Au-delà de la géographie électorale, la clim peut également être révélatrice, voire à l’origine, d’inégalités sociales et/ou de genre. Ainsi, les normes en termes de climatisation se fondent sur la température considérée comme idéale à l’intérieur des tours de bureaux, elle-même basée « sur le métabolisme d’un homme moyen portant un costume. Par conséquent, les systèmes de climatisation sont, dans le monde entier, réglés sur des températures trop basses pour de nombreuses femmes qui se retrouvent à grelotter au bureau »[12].

Mais la clim est évidemment et avant tout révélatrice des déséquilibres socio-économiques, à la fois entre les pays mais également au sein de ceux-ci. Car si les pays les plus riches sont largement surreprésentés dans l’usage de la climatisation, il n’en demeure pas moins que les catégories les plus pauvres sont souvent davantage exclues de cette technologie, non seulement dans les logements mais aussi dans les écoles, maisons de retraites ou  pour les travaux d’extérieurs (d’aucuns plaident d’ailleurs avec raison pour une réforme du code du travail prenant en compte ces situations d’exception). Sans compter, au-delà de l’accès à cette technologie, l’alourdissement des factures d’électricité pouvant constituer une nouvelle sorte de précarité énergétique, à l’instar des ménages rencontrant des difficultés pour se chauffer l’hiver.

L’air conditionné n’est d’ailleurs qu’un exemple de cette inégalité face au rafraichissement estival. De Bruxelles à Atlanta en passant par Londres ou Paris, on sait que les quartiers les plus pauvres sont aussi ceux au sein desquels les ilots de verdure sont les plus rares (parcs, jardins privés, arbres, …).

Quant aux pays du Sud, on remarque un usage grandissant de la climatisation dans plusieurs pays, à mettre en corrélation avec l’essor d’une classe moyenne toujours plus importante. Mais que ça soit en Chine, au Brésil ou en Inde, l’air conditionné reste encore lettre morte pour des centaines de millions de personnes, principalement en raison de la pauvreté, du manque d’électricité et de l’insalubrité des logements.

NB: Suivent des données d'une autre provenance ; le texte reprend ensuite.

Paper: PMC5501848
Gene lists read by software from the paper's tables and supplementary files (Rummagene). Names were converted to human gene symbols, whatever the organism studied; row order is not kept.

Column: 41598_2017_Article_5132.nxml--Codon_recognized
Caption: The mitochondrial DNA of C. fasciventris was amplified and sequenced in **2**  Organization of the Ceratitis fasciventris mitochondrial genomeATCCAAATGTGATGCTACTTAAAGGACGGAGCACGAAACAGCGAATTCCACACACCATCACTAGTA
Genes (12): ATM, CGA, FBN2, GAA, GCA, GLS, ITGA2B, MPG, PCYT1A, TBX1, TGM2, TSHZ1
Column: 41419_2026_9000_MOESM1_ESM.pdf-58-SBSPON
Genes (35): ABHD12B, ADCY8, ADGRD2, BTBD3, C1QL1, CD244, CNKSR2, CSRP1, DBX2, EVPL, EXOC5, FAM124B, FTO, GNAQ, GPRC6A, HGFAC, HIGD2A, HMGN4, KANK3, KRT13, MMP14, MS4A12, NT5C2, NUTM2G, OR7C2, OSR1, POC1B, PRRX2, PTPN9, SERINC5, SNX3, TARDBP, TSKU, ZFP82, ZNF274

Column: 41419_2026_9000_MOESM1_ESM.pdf-59-EVX1
Genes (34): ANKRD34C, ARFGAP1, BRWD1, BZW2, C1orf210, CCNE2, CD2AP, CDK2AP2, CHGA, CIZ1, CLPTM1, COX7A1, CPEB3, DDR1, DHX29, GNG11, GTF2IRD2, HEBP1, HELQ, KLRC2, MUSTN1, NCF1, OAT, OR52E5, PDCD6IP, PEX5L, PXYLP1, RAB11A, SLC5A6, SNAP25, SPDYE3, TMEM219, TREM2, ZNF629

Column: 41419_2026_9000_MOESM1_ESM.pdf-60-RPS11
Genes (36): ABCC8, ARHGAP23, BAZ1B, BBX, BMP4, CAMSAP2, CDA, COL15A1, DACH1, FABP5, FBRSL1, FGL2, FILIP1L, GTF3C6, ICA1L, IGSF8, KCNN2, KIF26A, LDHAL6B, LIN54, LUM, NFE2L3, NR3C2, OR6T1, PGAM4, PKN2, PPP2R2D, SEC24C, SLC25A53, SNX33, SP4, SULT1C4, TCF25, TP53I11, UBE2V1, ZNF264

Column: 41419_2026_9000_MOESM1_ESM.pdf-61-GABARAPL2
Genes (35): ADAM18, ARHGAP21, ASB14, CELA2B, CELF3, CHST10, CNIH4, CNTN6, DEFB136, DKK2, DRG2, FBXW7, GAA, GRK2, INSR, MARVELD1, MED8, NDUFB4, NIFK, NLRP14, P3H3, PCNX3, PHLDA3, PLPP6, RARS2, RPL6, SERTM2, SHISA7, SIVA1, SRSF2, SYCP3, TAC4, USP9X, ZNF275, ZNF724

Column: 41419_2026_9000_MOESM1_ESM.pdf-62-PSG7
Genes (35): ABHD14B, AEBP2, ASMTL, BABAM1, BPIFC, BRPF3, C11orf42, CALB2, CCDC126, CLIC3, CNGA1, CYP27C1, DCTN5, FAM20A, FOXC1, GJA8, GUCA2A, IRAG1, LUC7L, MANSC1, MS4A7, MYO1G, NACA, NSUN7, NYAP1, OSBPL2, PIGR, QPRT, SCAMP4, SFMBT2, SND1, STX6, UBE4A, ZNF367, ZNF670

Column: 41419_2026_9000_MOESM1_ESM.pdf-63-SF3A3
Genes (35): ABHD12, ABRA, ACKR5, ACTBL2, ADPRM, ANKRA2, ATG4D, CCDC25, CYP39A1, FCER2, FOXI3, H1-6, KDM4A, KHDRBS3, LAIR2, LEMD1, LRP2BP, LYVE1, NEURL1, NUP210L, OTOP3, PRKAG1, PTPRM, RCN1, SARM1, SLC36A2, SNX13, STMP1, TARS1, TMEM62, TMEM74, TTC32, TUBA1C, WDR5B, ZNF45

Column: 41419_2026_9000_MOESM1_ESM.pdf-64-TCP11
Genes (35): BTNL8, CLPS, CRAT, DICER1, DIPK2A, DLEC1, EPB41L1, EPHA3, FCRL2, GALNT17, GTPBP2, KCNK17, KDM4B, KLHDC8A, KLHL11, LAMTOR5, MAP1LC3A, MFN1, MKLN1, MYOT, NODAL, NTNG2, OR4B1, PSTPIP2, QRSL1, RPL12, SLA2, SPATA2L, TARM1, TAS2R46, TMEM245, VDAC3, ZNF354B, ZNF460, ZNF469

Column: 41419_2026_9000_MOESM1_ESM.pdf-65-TUBA3C
Genes (35): ACOT2, AGAP6, ALKAL2, ATP5F1E, C11orf97, C1QTNF4, C6, CATIP, CDK1, CETN2, CRIP3, DSCAML1, ETV6, FOSL1, HDAC4, IGBP1, IKBKG, LRRK1, MTF2, NCOR1, OR11A1, PARP12, PFN2, POGZ, RAI14, SMIM9, TEX30, THNSL2, TIAM1, TIPE1, TMEM220, TTC8, TTLL9, XCL2, ZBTB25

Column: 41419_2026_9000_MOESM1_ESM.pdf-66-MAPKAPK5
Genes (36): ARHGAP1, ARL6IP6, CCND1, CNOT4, EMC6, FAM131A, GJB7, GPR42, GPR68, GRAMD1C, GTF2E1, HNRNPA2B1, IL2RA, KRTAP12-3, LRIG2, LRRC37B, MS4A4A, MSGN1, NSDHL, OR52M1, PHRF1, PLCD4, PPDPF, PRDM7, PTGDR2, PTHLH, RAB27A, RBBP7, SIDT1, SPRR2F, SPTBN5, VDAC2, ZBTB41, ZBTB7B, ZFAND1, ZNF396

Au-delà de la situation d’inconfort qui ponctue le quotidien de ces personnes, l’exposition durable à de fortes chaleurs impacte profondément la santé physique et mentale, en particulier chez les plus fragiles (risque de déshydratation, accentuation des problèmes cardio-vasculaires, diminution de la qualité du sommeil, perte d’appétit, etc.). En sus des conséquences évidentes, ces évènements météorologiques impactent également la concentration et donc l’éducation des enfants. À l’instar de la pandémie de covid-19, le facteur environnemental constitue un obstacle supplémentaire à des perspectives d’ascension sociale déjà largement hypothétiques dans beaucoup de situations.

Paradoxes clim’atiques

Reflet des inégalités, la climatisation pourrait ainsi se traduire par « les riches ont frais, les appareils chauffent les rues ». Car si l’air conditionné constitue une réponse à un problème climatique, son utilisation aggrave ce problème de deux façons. D’une part en renforçant le phénomène d’ilot de chaleur mentionné plus haut (les appareils de climatisation renvoyant de l’air chaud à l’extérieur). D’autre part en émettant des gaz à effet de serre, principalement du CO2 quand l’électricité qui la fait fonctionner est d’origine fossile mais aussi d’autres issus des systèmes réfrigérants. L’air conditionné est ainsi emblématique de l’adaptation de nos sociétés à la sauce capitaliste.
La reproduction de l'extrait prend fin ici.